**What the task requires**
Where a line of the data holds the word "protein", copy that line.

**Exercise materials**

Organism: Gallus gallus
Source: Gene Ontology annotations
Aspect: biological process
Evidence codes: IBA biological aspect of ancestor; IEA electronic annotation

Genes annotated directly (2):
- BNIP3 (BCL2 interacting protein 3): involved in, IBA; IEA
- DNM1L (dynamin 1 like): involved in, IBA; IEA

Genes annotated directly: involved in, IEA (4):
- ATG3 (autophagy related 3)
- ERBB4 (erb-b2 receptor tyrosine kinase 4)
- PTPMT1 (protein tyrosine phosphatase, mitochondrial 1)
- VPS35 (VPS35 retromer complex component)

GO term: mitochondrial fragmentation involved in apoptotic process
The change in the morphology of the mitochondria in an apoptotic cell from a highly branched network to a fragmented vesicular form.
Identifier: GO:0043653
Parent terms: is a apoptotic mitochondrial changes
# negative regulation of translational frameshifting (GO:2001125)

Organism: Mus musculus
Source: miEAA, GO Annotations indirect mature

microRNAs (4):
- mmu-miR-1894-5p
- mmu-miR-343
- mmu-miR-3473c
- mmu-miR-760-5p
# NFKB2 (nuclear factor kappa B subunit 2) (part 2 of 2)

Organism: Homo sapiens
Source: UniBind robust binding sites
Method: ChIP-seq peaks with a well-placed motif match, within 1000 bases of a transcription start site; from most of the collection's experiments

Genes with a site, most supported first, continued:
NFKBID, ENSG00000280194, ALKBH6, ENSG00000248101, LOC101927572, CAPNS1, AC092295.1, ZNF260, ZNF383, SPINT2, RASGRP4, ECH1, HNRNPL, SIRT2, NFKBIB, PAK4, ENSG00000288919, ZFP36, PLEKHG2, MAP3K10, ITPKC, COQ8B, RAB4B, ENSG00000171570, HNRNPUL1,
TMEM91, TGFB1, RPS19, PAFAH1B3, PRR19, MEGF8, SMG9, CEACAM22P, MIR4531, ENSG00000252200, CEACAM16-AS1, ENSG00000288773, BCL3, RELB, GEMIN7, FOSB, VASP, OPA3, EML2-AS1, FBXO46, DMWD, CCDC61, LOC105372424, SLC1A5, MIR3190,
MIR3191, BBC3, BICRA, AC010519.1, BICRA-AS2, CARD8, CARD8-AS1, ODAD1, EMP3, ENSG00000268465, DBP, SEC1P, CA11, PPP1R15A, AC026803.2, CD37, PRR12, RRAS, PRMT1, MIR4749, AC018766.1, TBC1D17, AKT1S1, MIR4750, IL4I1,
KCNC3, NR1H2, KLK8, LOC100133225, SIGLECL1, ETFB, ENSG00000269403, ENSG00000268889, ENSG00000269181, ENSG00000268015, AC010328.1, ZNF765, MYADM, KMT5C, AC020922.4, ZNF865, ZNF583, ZNF587, ZNF837, RPS5, MIR4754, RPL23AP79, LOC105373390, ADI1, LOC124907725,
RNASEH1, RNASEH1-DT, ENSG00000286905, ENSG00000236790, AC092617.1, ID2, TAF1B, RRM2, ENSG00000270488, TRIB2, CYRIA, SMC6, GEN1, MSGN1, LINC01376, LAPTM4A, ATAD2B, UBXN2A, ITSN2, NCOA1, CENPO, PTRHD1, AC012073.1, ENSG00000289567, HADHA,
HADHB, CIB4, AGBL5-AS1, OST4, ENSG00000236099, SNX17, PPP1CB, LOC100505774, TRMT61B, AC016907.2, YIPF4, TTC27, RASGRP3, HEATR5B, GPATCH11, EIF2AK2, PRKD3, PRKD3-DT, ENSG00000235848, CYP1B1-AS1, CYP1B1, RNU6-951P, ATL2, GALM, SLC8A1,
ENSG00000288992, EML4, EML4-AS1, MTA3, HAAO, ENSG00000288886, ENSG00000289082, ZFP36L2, AC010883.1, DYNC2LI1, LRPPRC, ENSG00000288707, PPM1B, ENSG00000273106, ENSG00000285542, MCFD2, MSH2, FBXO11, LOC100506235, PPP1R21, ENSG00000272663, CHAC2, RTN4, RPS27A, CLHC1,
VRK2, AC068193.1, ENSG00000233723, BCL11A, REL, REL-DT, PUS10, PEX13, AHSA2P, COMMD1, EHBP1, VPS54, AC012368.1, ENSG00000270354, LGALSL, ENSG00000223935, AFTPH, MIR4434, LINC02579, ENSG00000288986, LINC01800, SPRED2, LOC105369167, ENSG00000237979, MEIS1,
LOC101927661, LINC01829, PPP3R1, PPP3R1-AS1, APLF, FBXO48, LINC01890, NFU1, AAK1, PCBP1, PCBP1-AS1, PCYOX1, ADD2, OR7E91P, EMX1, DUSP11, DGUOK, TET3, AC073046.1, MTHFD2, INO80B, INO80B-WBP1, WBP1, LBX2, LBX2-AS1,
HTRA2, MRPL19, GCFC2, AC005034.6, AC110614.1, SUCLG1, ENSG00000289076, RNF103, CD8A, IGKC, IGKV1D-42, ENSG00000288960, ENSG00000287362, ASTL, DUSP2, AC012307.1, AC021188.1, NEURL3, ARID5A, RNU7-96P, TSGA10, LIPT1, ENSG00000273155, MITD1, MRPL30,
ENSG00000230140, MAP4K4, IL1R2, IL1R1, IL18R1, MRPS9, MRPS9-AS2, ROSSALIND, AC108058.1, ENSG00000235522, UXS1, LIMS1, EDAR, ACOXL-AS1, BCL2L11, AC108463.2, RN7SL297P, TTL, SLC20A1, ENSG00000237753, IL36G, ACTR3, AC110769.2, ACTR3-AS1, LOC124906194,
INSIG2, DBI, C2orf76, MTATP6P26, RALB, ENSG00000288524, GYPC, CYP27C1, MAP3K2, MAP3K2-DT, LIMS2, GPR17, AC093787.2, MGAT5, MIR128-1, DARS1, DARS1-AS1, CXCR4, ZEB2, ZEB2-AS1, ENSG00000275372, LYPD6B, LOC105373682, NMI, NR4A2,
GPD2, ACVR1C, TANK, ENSG00000224467, DPP4, FAP, IFIH1, GCA, TTC21B, ENSG00000213160, MYO3B, ERICH2, ENSG00000234350, GAD1, AC007405.2, GORASP2, DLX2, DLX2-DT, MAP3K20, SP3, ENSG00000289296, WIPF1, AC010894.3, HOXD11, HOXD4,
HNRNPA3, AC079305.3, MIR4444-1, PLEKHA3, UBE2E3, ENSG00000236153, ENSG00000234663, ITGA4, DNAJC10, MIR1245A, MIR1245B, WDR75, ENSG00000288866, PMS1, ORMDL1, AC006460.1, STAT1, STAT4-AS1, HECW2-AS1, ANKRD44, ANKRD44-AS1, SF3B1, COQ10B, SATB2, SATB2-AS1,
FTCDNL1, TYW5, MAIP1, ORC2, ENSG00000183308, CFLAR, CFLAR-AS1, CASP10, CASP8, SNORD70B, ICA1L, NBEAL1, CD28, INO80D, ENSG00000227946, CREB1, ENSG00000223725, METTL21A, KANSL1L, AC006994.2, AC108066.1, MREG, TMBIM1, CTDSP1, AC021016.3,
USP37, CNOT9, TTLL4, WNT10A, LOC124906119, DNPEP, DNPEP-AS1, AP1S3, DOCK10, TRIP12, FBXO36, ENSG00000289157, RNU6-268P, GPR55, AC012507.3, AC017104.1, PTMA, ENSG00000289018, COPS7B, PDE6D, RNU6-107P, ACKR3, LOC124900521, GPR35, ING5,
SOX12, FAM110A, SNPH, PDYN-AS1, CPXM1, UBOX5, FASTKD5, CDC25B, CENPB, PANK2, ENSG00000229539, RASSF2, CDS2, PCNA, GPCPD1, TRMT6, MCM8, ENSG00000286235, ANKEF1, SNAP25, SNAP25-AS1, JAG1, RBBP9, SEC23B, ENSG00000233492,
ENSG00000279164, NXT1, ENSG00000234832, NAPB, ACSS1, GINS1, NANP, ZNF337-AS1, FRG1BP, BCL2L1, TTLL9, DUSP15, AL121583.1, ASXL1, NOL4L, C20orf144, RALY-AS1, EIF2S2, DLGAP4, TGIF2, DLGAP4-AS1, TGIF2-RAB5IF, RAB5IF, RBL1, AL136172.1,
PLCG1-AS1, RNU6-743P, SERINC3, PKIG, ADA, YWHAB, AL008725.1, STK4, STK4-DT, WFDC5, SYS1, MMP9, CD40, CDH22, ELMO2, NCOA3, ARFGEF2, ZNFX1, ZFAS1, B4GALT5, SLC9A8, AL161937.1, LINC01275, PTPN1, PFDN4,
RAB22A, ENSG00000291067, PSMA7, PPDPF, PTK6, HELZ2, GMEB2, MHENCR, ZBTB46, RNU1-134P, SAMD10, C20orf204, AL355803.1, TCEA2, C21orf91, MIR155HG, MIR155, JAM2, AP001442.1, RWDD2B, ENSG00000232687, CFAP298, CFAP298-TCP10L, IFNAR1, ENSG00000289238,
ENSG00000237945, ENSG00000230212, CBR3, CBR3-AS1, ATP5MFP1, DSCR9, AP001432.1, ENSG00000289445, ENSG00000238141, AP001610.3, TMPRSS3, PDXK, AGPAT3, TRAPPC10, TSPEAR-AS1, AP001469.3, MCM3AP, YBEY, ADA2, USP18, SEPTIN5, KLHL22, AC007731.3, AP000553.9, MAPK1,
PPM1F, ENSG00000224086, ENSG00000228161, LOC124905170, AP000355.1, SNRPD3, GUCD1, GGT1, CRYBB2P1, ZNRF3, OSM, CASTOR1, EIF4ENIF1, YWHAH, YWHAH-AS1, Z82173.1, HMGXB4, AL049747.1, APOL6, MYH9, CSF2RB, RAC2, GGA1, LGALS1, PLA2G6,
ENSG00000291015, CBY1, FAM227A, GTPBP1, APOBEC3B, APOBEC3H, CBX7, RBX1, ZC3H7B, SREBF2, MIR378I, PACSIN2, PARVB, PPARA, BRD1, LOC105377205, BX539320.1, MIR6821, MAPK11, PPP6R2, SCO2, ITPR1, ITPR1-DT, EGOT, LOC124906209,
BHLHE40, ARL8B, SSUH2, ENSG00000291007, OXTR, SETD5, MTMR14, CIDEC, JAGN1, PRRT3, VHL, ENSG00000272410, ENSG00000289763, LINC00852, MIR378B, AC027128.1, HRH1, ENSG00000223398, HDAC11, HDAC11-AS1, SH3BP5, ENSG00000249786, DPH3, OXNAD1, RFTN1,
SGO1, ENSG00000231304, UBE2E1, ENSG00000223791, NKIRAS1, ENSG00000265028, TOP2B, MIR4442, NGLY1, OXSM, ENSG00000232167, RBMS3, OSBPL10-AS1, GLB1, TMPPE, RNU6-1301P, ENSG00000284669, AC099541.1, RPL7AP83, LINC01988, C3orf86P, AC098649.1, LZTFL1, CCR1, DHX30,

**Expected output**
- BNIP3 (BCL2 interacting protein 3): involved in, IBA; IEA
- PTPMT1 (protein tyrosine phosphatase, mitochondrial 1)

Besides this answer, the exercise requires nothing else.